Совикус последовал за ними, его мантия шуршала по земле, а металл в руке пульсировал, как живое сердце, отзываясь на каждый шаг. Посланники шли молча, их взгляды скользили по нему, но никто не осмелился заговорить снова. Они знали, кто он, или, по крайней мере, чувствовали, что его присутствие несет нечто большее, чем просто слова.

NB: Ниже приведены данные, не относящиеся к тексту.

Organism: Homo sapiens
Source: Enrichr library LINCS L1000 Chem Pert
Set type: genes differentially expressed after treatment with a drug or compound
Resource: https://clue.io/

Up-regulated or higher (52):
ABL1, ADAP2, ADH5, AHR, ALDH9A1, ALMS1, AMACR, AMDHD2, APOC1, APOE, ARHGAP28, ASMTL, ATP2B1, ATXN2L, BATF, BHLHE40, CA12, CACYBP, CBFA2T2, CCL18, CCR9, CDH3, CEP68, CFAP45, CHRDL1,
CIZ1, CLEC4A, CLPX, CLTA, CLU, COL10A1, DLGAP4, DNAJB4, DSG2, DYRK1B, ENSA, ERVMER34-1, GGA2, GHR, GMNN, IL21R, MIA2, MSH6, NAXD, NOTCH1, NPRL2, PECR, STK10, USP14, ZDHHC11,
ZWINT, ZXDB

Down-regulated or lower (21):
- AKAP13 (A-kinase anchoring protein 13)
- B4GALT4 (beta-1,4-galactosyltransferase 4)
- BMAL1 (basic helix-loop-helix ARNT like 1)
- BRAP (BRCA1 associated protein)
- C6orf62 (chromosome 6 open reading frame 62)
- CDC6 (cell division cycle 6)
- CDH18 (cadherin 18)
- CDKL5 (cyclin dependent kinase like 5)
- DAXX (death domain associated protein)
- GUCY1A2 (guanylate cyclase 1 soluble subunit alpha 2)
- H2AC11 (H2A clustered histone 11)
- HYOU1 (hypoxia up-regulated 1)
- ITSN1 (intersectin 1)
- MYL9 (myosin light chain 9)
- NFX1 (nuclear transcription factor, X-box binding 1)
- NR0B2 (nuclear receptor subfamily 0 group B member 2)
- OR7E19P (olfactory receptor family 7 subfamily E member 19 pseudogene)
- PAK4 (p21 (RAC1) activated kinase 4)
- PKIG (cAMP-dependent protein kinase inhibitor gamma)
- QTGAL (queuosine-tRNA galactosyltransferase)
- TIMM17B (translocase of inner mitochondrial membrane 17B)

Gene set: CPC006 MCF7 24H-BRD-K90999434-10.0
Cobalt(II) Acetylacetonate-100 mg/kg in Corn Oil-Rat-Kidney-5d
Rattus norvegicus, Enrichr library DrugMatrix

Set type: genes differentially expressed in rat or human cells and tissues after a compound
Resource: https://ntp.niehs.nih.gov/drugmatrix/

Up-regulated or higher (320):
Sparc, Rpl32, Rps3a, Slc22a1, Sert1, Mrpl28, Psmd4, Gbe1, Inhbe, Pc, Tmem126a, Upb1, Ahcy, Exosc5, Akap17a, Rps6, Etfb, Nme2, Mmp14, Psma4, Depp1, Pitpnb, Gchfr, Selenbp1, Hexa,
Chchd3, Rbbp7, Ehhadh, Fuca1, Sult1c2a, Lamtor4, Nop53, Ostf1, Tyrobp, S100a9, Kmo, Stard10, Tmem205, Slc25a33, Ikzf5, Smagp, Smad5, Ndufb11, Wfdc2, Flna, Clk4, Psma5, Nlgn2, Sdhb, Cops4,
Pdcd2, Nat8f3, Ifrd1, Atp6v0b, Psmb4, Ndufv2, Ndufs7, Hddc3, Ldhal1, Zdhhc16, Gda, Ivd, Tmem223, Rpl29, Acat1, Glod5, Gstp1, Rab24, Tpm2, Cog2, Bola1, Clns1a, Tgoln2, Erp29, Ggh,
Calml4, Timm13, Alad, Eif2b4, Cisd3, Vim, Gsta3, Mrps35, Hdip1, Pgcka1, Ldhd, Eif2s1, Txndc15, Abcb6, Cox19, Tmed7, Exosc4, Xylb, Dnajc15, Gadd45gip1, Hmga2, Adora3, Rps5, Fam98a, Trappc6a,
Cmbl, Trim28, Rps17, Spp1, Mrpl9, Hopx, Mcrip2, Acsl4, Rps15, Hmox1, Bsg, Cavin2, Mrpl18, Hsd17b10, Klk1b3, Luc7l2, Apoe, Adi1, Glul, Psmb3, Atp5mf, Rps11, Espn, Acaa1b, Rps8,
Chrac1, Tollip, Rpsa, Tfam, Wdr12, Cox5a, Dao, Cox7b, Msrb1, Tbce, Son, Tmem50a, Kcna2, Eif3h, Naxe, Itpa, Actl6a, Ndufb7, Asb8, B3galnt1, Bckdhb, Naxd, Tcp1, St3gal6, Use1,
Purb, Ldha, Ip6k1, Stx5, Vps51, Ppp2cb, Acads, Gss, Ttc1, Ncbp1, Mgmt, Gsta2, Klf9, Psmc2, Me1, Itm2c, Samm50, Ibsp, Psme1, Mtarc2, Tst, Npm1, Bex3, Fmc1, Chkb,
Tagln2, Psmb7, Tacr1, Pfdn5, Plrg1, Fam120a, Mrps7, Azgp1, Eif5, Gstt3, Trpm7, Rpl35a, Sars1, Glyatl2, RGD1565157, Mrps23, Rhcg, Fcgrt, Acyp1, Rps10, Enpep, Ppie, Slc22a18, Mrps33, Atp5mc1,
Ppa1, Lmbrd1, Rpl39, Rbis, Trak1, Dlc1, Sat2, Immt, Fdx2, Timm10, Mrpl16, Rexo2, Slc19a1, Fbxw5, S100a4, Atp1b1, RGD1563521, Pmvk, Bri3, Acp2, Rnaset2, Urod, Ctsl, Rpl12, Nedd8,
Pop5, Glrx3, Pmpca, Guk1, Ndufb8, Mgst1, Sod1, Dgcr6, Prph, Igfbp2, Ezr, Khk, Selenoh, Amfr, Rarres2, Uqcrh, Diaph1, Alas2, Txn1, Pbld1, Psmd5, Washc3, Emc10, Yrdc, Tmem14c,
Chst10, Tbca, Ren, Ndufb10, Sptlc1, Acadl, Churc1, Lamp1, Acta2, Jtb, Atp6v1h, Fxyd2, Tnfrsf12a, Crym, Rab17, Bnip3l, Grpel1, RGD1564906, Sult1a1, Gnmt, Btg2, Ntmt1, Odc1, Rpl21, Calb1,
Atp5f1a, Tmem256, Park7, Pdrg1, Cope, Ephx2, Dpp7, Arl4a, Plbd2, Isyna1, Ran, Pnp, Cdipt, Macrod1, Psmc1, Ndufa3, Fahd2a, Psmd12, Med1, Akr1a1, Popdc2, Ltap1, Eef1b2, Uqcc2, Cebpd,
Ctsh, Usp3, Mrpl27, Defb1, Cyp2e1, Mrpl32, Psmc4, Tmed10, Tsku, Ldhb, Rbm8a, H1f0, Fbl, Cct2, Rps20, Atp6v1f, Arl6ip5, Slc22a12, Mif, Rpl6

Down-regulated or lower (280):
Aadat, Abcf2, Abhd14b, Abhd17c, Acaa2, Acadm, Acadvl, Acox1, Acsm2, Acy1, Adss2, Agxt2, Ak3, Aldh6a1, Anpep, Anxa1, Apcs, Appbp2, Arf4, Arl2bp, Atad1, Atp1b3, Atp5f1d, Atp5mc2, Atp5pb,
Atp6ap2, Atp6v1a, Bcap31, Bckdk, Bkgd, Btbd1, Bzw1, C13h1orf115, C1qbp, Calm3, Canx, Ccdc47, Ccni, Cd63, Cd74, Cd99l2, Cdc42, Cdh1, Cdv3l1, Ces1c, Cfl1, Chpt1, Ciapin1, Cisd1, Clic4,
Cln6, Clp1, Cltc, Cltrn, Cmpk1, Cndp1, Coa5, Col4a1, Col4a5, Copa, Cpeb4, Cpq, Crtap, Cs, Cstb, Ctbp1, Ctdsp1, Cth, Cxxc5, Cyb5a, Cycs, Ddc, Ddx6, Decr1, Degs1,
Dennd5a, Dgkg, Dhtkd1, Dio1, Dlat, Dmgdh, Dnajc9, Dnpep, Dock8, Dot1l, Dstn, Dusp7, Echs1, Eci3, Eef1g, Egln1, Eif4a1, Ethe1, Exosc7, Fads1, Fbln5, Fbp1, Fbxw11, Fhl1, Fmo1,
Fmo3, Folr1, Fth1, G0s2, G6pc1, Galnt11, Gatm, Gclc, Gdi2, Glmp, Golga7, Gpx3, Haao, Hadh, Hao2, Hibadh, Higd2a, Hipk1, Hnmt, Hnrnpa1, Hnrnpk, Hoga1, Hp1bp3, Hpcal1, Hprt1,
Hsbp1, Iah1, Id3, Idh3g, Igsf11, Inmt, Ivns1abp, Kansl2, Kgd4, Kiaa1191, Lamp2, LOC103690178, LOC120102456, LOC690109, Lrpap1, Ltbp4, Maf, Maf1, Mal2, Map2k1, Map4k3, Marchf6, Mpc1, Mrfap1, Mrpl15,
Mtch2, Myh9, Ndel1, Ndrg1, Nedd4, Nherf1, Nipsnap1, Nnt, Notch2, Nrep, Nudt4, Osbpl9, P4hb, Pabir1, Pawr, Pcbp1, Pck1, Pdcd7, Pdia3, Pdk2, Pecr, Perp, Pex1, Pgam1, Pgk1,
Pgrmc1, Phb2, Picalm, Plac8, Plekha1, Plekhb2, Pllp, Pnpla2, Pnrc2, Ppm1b, Ppp1cc, Ppp2ca, Ppp2r1b, Prdx1, Prkar2a, Prkd3, Prodh2, Psat1, Psma1, Psph, Pttg1ip, Pxmp2, Pyroxd2, Rab11b, Rab29,
Rab5if, Ranbp1, Rbp1, Rere, Rfk, RGD1561181, RGD1565889, Rhot1, Ripk4, Rmnd5a, Rnasek, Rnf10, Rnf5, RT1-Da, Sar1b, Sc5d, Sdcbp, Sdhd, Sec23b, Selenop, Sephs2, Slc16a1, Slc22a2, Slc22a5, Slc25a10,
Slc25a3, Slc25a30, Slc27a2, Slc37a4, Slc38a2, Slc3a1, Slc3a2, Slc4a4, Slc7a7, Slc7a9, Slco1a1, Smim14, Smpd1, Snw1, Snx3, Snx6, Sostdc1, Spon1, Spp2, Spred2, Sptbn1, Srsf11, Srsf5, Stard7, Stmn1,
Stradb, Stt3b, Suclg1, Sypl1, Tceal9, Thada, Timm23, Tmbim6, Tmem127, Tmem204, Tmlhe, Tns1, Tpm4, Tpt1, Tram1, Tsen34, Tspan3, Tubb4b, Txnip, Ubqln1, Umod, Uqcrc2, Usp8, Vdac2, Vps29,
Wbp2, Wls, Wsb2, Zfp36l1, Zfp36l2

Костер горел в центре небольшой поляны, окруженной дубами, и ветви сплетались над головой, образуя подобие купола. Пламя трещало, отбрасывая длинные тени на землю, а дым поднимался вверх, растворяясь в ночном воздухе. У огня сидел Хротгар, король Эрденвальда, чья фигура внушала страх даже в покое. Он был широкоплеч, с длинными волосами, заплетенными в косы — они падали на его грудь, покрытую меховым плащом из шкуры бурого медведя. Лицо его было суровым, а серые, как сталь, глаза смотрели с холодной уверенностью человека, который видел слишком много битв. На поясе висел топор с широким лезвием, чья рукоять была вырезана из кости какого-то зверя, а рядом лежал щит, украшенный волчьими когтями. Он поднялся, когда Совикус приблизился, его рост заставил тени вокруг казаться меньше.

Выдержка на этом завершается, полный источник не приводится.